I pointed at San Cristóbal smoking in the distance. “Yep.”
“Why’d he come here?”
“I’m not sure, other than they own a home in Costa Rica and he knows the surf.”
“Why’d they send you? Why not his dad?”
“You sure do ask a lot of questions.”
She smiled. Beautiful white teeth that filtered laughter with nothing to hold it down. The tension here was to satisfy her without giving up too much or getting too close to the truth. “When he left, his sister, Maria, was in the hospital. He feels responsible for her being there. He thinks his parents feel that way, too.”
“Is he?”
“Ultimately, no. But that’s why I’m here, because his father wouldn’t be able to convince him of that.”
“Can you?”
A shrug. “Don’t know, but my chances are better than Colin’s. If anyone has Zaul’s ear, it’s me, but that’s a big if.”
“One more question?”
“Sure. You seem to be on a roll.”
I had a feeling she’d been baiting me, asking me a bunch of questions until she got to the one that mattered—the one she’d been wanting to ask me for a few days. Her eyes told me this was it. “When you find him, how do you know he’s going to let you take him home?”
It was a good question and I’d been asking it myself. “I don’t.”
Her eyes didn’t change. “And yet you’re here anyway.”
It was a question posed as a statement. “Yes.”
“What motivates a man to do something when he knows he’s got almost zero chance of succeeding?”
I answered, hoping she accepted it. “I love the kid.” She did not.
“I bet his dad does, too.” She paused. Considering me. “If I knew you better, I’d say there was something you’re not telling me.”
She was a good reader of people, and she was reading me like a book. There was a tenderness to her that drew me. More than that, I liked being known, and for the first time in my life, I was known by another. I’m not saying I liked what she knew about me, not proud of the bits and pieces, but somehow she was standing inside my skin and yet I didn’t experience shame at her reflection. I feigned. “Have to try.”
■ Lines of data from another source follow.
Aminoacyl-tRNA synthetases in Wielerella bovis 08LB461

Genome GCF_022354425.1 (Betaproteobacteria); 22 of 26 orthologous groups present.

- AlaS, Alanyl-tRNA synthetase (COG0013; EC 6.1.1.7): MIS33_RS08600 (WP_249447458.1, 963 aa)
  tRNA(Ala) + L-alanine + ATP = L-alanyl-tRNA(Ala) + AMP + diphosphate
- ArgS, Arginyl-tRNA synthetase (COG0018; EC 6.1.1.19): MIS33_RS03370 (WP_249447317.1, 572 aa)
  tRNA(Arg) + L-arginine + ATP = L-arginyl-tRNA(Arg) + AMP + diphosphate
- AspS, Aspartyl-tRNA synthetase (COG0173; EC 6.1.1.12): MIS33_RS03895 (WP_249447374.1, 602 aa)
  tRNA(Asp) + L-aspartate + ATP = L-aspartyl-tRNA(Asp) + AMP + diphosphate
- CysS, Cysteinyl-tRNA synthetase (COG0215; EC 6.1.1.16): MIS33_RS11415 (WP_249451527.1, 469 aa)
  tRNA(Cys) + L-cysteine + ATP = L-cysteinyl-tRNA(Cys) + AMP + diphosphate
- GatA, Asp-tRNAAsn/Glu-tRNAGln amidotransferase A subunit or related amidase (COG0154; EC 6.3.5.7): MIS33_RS07330 (WP_249447585.1, 482 aa)
  L-glutamyl-tRNA(Gln) + L-glutamine + ATP + H2O = L-glutaminyl-tRNA(Gln) + L-glutamate + ADP + phosphate + H(+)
- GatB, Asp-tRNAAsn/Glu-tRNAGln amidotransferase B subunit (COG0064): MIS33_RS04895 (WP_249446462.1, 477 aa)
- GatC, Asp-tRNAAsn/Glu-tRNAGln amidotransferase C subunit (COG0721): MIS33_RS07370 (WP_249442014.1, 96 aa)
- GlyS, Glycyl-tRNA synthetase beta subunit (COG0751; EC 6.1.1.14): MIS33_RS09770 (WP_249446721.1, 680 aa)
  tRNA(Gly) + glycine + ATP = glycyl-tRNA(Gly) + AMP + diphosphate
- GlyQ, Glycyl-tRNA synthetase alpha subunit (COG0752; EC 6.1.1.14): MIS33_RS06900 (WP_249447708.1, 298 aa)
  tRNA(Gly) + glycine + ATP = glycyl-tRNA(Gly) + AMP + diphosphate
- HisS, Histidyl-tRNA synthetase (COG0124; EC 6.1.1.21): MIS33_RS05160 (WP_249446413.1, 430 aa)
  tRNA(His) + L-histidine + ATP = L-histidyl-tRNA(His) + AMP + diphosphate + H(+)
- IleS, Isoleucyl-tRNA synthetase (COG0060; EC 6.1.1.5): MIS33_RS00965 (WP_249451546.1, 928 aa)
  tRNA(Ile) + L-isoleucine + ATP = L-isoleucyl-tRNA(Ile) + AMP + diphosphate
- LeuS, Leucyl-tRNA synthetase (COG0495; EC 6.1.1.4): MIS33_RS10790 (WP_249446839.1, 877 aa)
  tRNA(Leu) + L-leucine + ATP = L-leucyl-tRNA(Leu) + AMP + diphosphate
- LysU, Lysyl-tRNA synthetase (class II) (COG1190; EC 6.1.1.6): MIS33_RS01515 (WP_249447090.1, 504 aa)
  tRNA(Lys) + L-lysine + ATP = L-lysyl-tRNA(Lys) + AMP + diphosphate
- MetG, Methionyl-tRNA synthetase (COG0143; EC 6.1.1.10): MIS33_RS03015 (WP_249447283.1, 685 aa)
  tRNA(Met) + L-methionine + ATP = L-methionyl-tRNA(Met) + AMP + diphosphate
- PheS, Phenylalanyl-tRNA synthetase alpha subunit (COG0016; EC 6.1.1.20): MIS33_RS04130 (WP_249447409.1, 331 aa)
  tRNA(Phe) + L-phenylalanine + ATP = L-phenylalanyl-tRNA(Phe) + AMP + diphosphate + H(+)
- PheT, Phenylalanyl-tRNA synthetase beta subunit (COG0072; EC 6.1.1.20): MIS33_RS04150 (WP_249447412.1, 784 aa)
  tRNA(Phe) + L-phenylalanine + ATP = L-phenylalanyl-tRNA(Phe) + AMP + diphosphate + H(+)
- ProS, Prolyl-tRNA synthetase (COG0442; EC 6.1.1.15): MIS33_RS06985 (WP_249447626.1, 570 aa)
  tRNA(Pro) + L-proline + ATP = L-prolyl-tRNA(Pro) + AMP + diphosphate
- SerS, Seryl-tRNA synthetase (COG0172; EC 6.1.1.11): MIS33_RS03515 (WP_249447335.1, 430 aa)
  (1) tRNA(Ser) + L-serine + ATP = L-seryl-tRNA(Ser) + AMP + diphosphate + H(+). (2) tRNA(Sec) + L-serine + ATP = L-seryl-tRNA(Sec) + AMP + diphosphate + H(+)
- TrpS, Tryptophanyl-tRNA synthetase (COG0180; EC 6.1.1.2): MIS33_RS06410 (WP_249447712.1, 337 aa)
  tRNA(Trp) + L-tryptophan + ATP = L-tryptophyl-tRNA(Trp) + AMP + diphosphate + H(+)
- TyrS, Tyrosyl-tRNA synthetase (COG0162; EC 6.1.1.1): MIS33_RS05540 (WP_249446360.1, 432 aa)
  tRNA(Tyr) + L-tyrosine + ATP = L-tyrosyl-tRNA(Tyr) + AMP + diphosphate + H(+)
- ThrS, Threonyl-tRNA synthetase (COG0441; EC 6.1.1.3): MIS33_RS02895 (WP_249447276.1, 638 aa)
  tRNA(Thr) + L-threonine + ATP = L-threonyl-tRNA(Thr) + AMP + diphosphate + H(+)
- ValS, Valyl-tRNA synthetase (COG0525; EC 6.1.1.9): MIS33_RS01680 (WP_249447105.1, 949 aa)
  tRNA(Val) + L-valine + ATP = L-valyl-tRNA(Val) + AMP + diphosphate
Not found in this genome: AsnS (COG0017), GRS1 (COG0423), LysS (COG1384), SepRS (COG2024)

I don’t know if I satisfied her or gave rise to more questions, but for the rest of the ride back, she eyed me, studying my face and saying nothing more.
Chapter Twenty-One
We returned to the casa in time to pick up Isabella from school. Paulo and I quickly loaded up and returned to the well, where he patted me on the back and once again dropped me in the hole with a smile that spoke volumes. Before I kicked my feet loose, suspending myself over the hole, a crowd had gathered. Kids. Old folks. And it’d grown. Paulo said, “Word spread. Gringo digging Alejandro’s well.”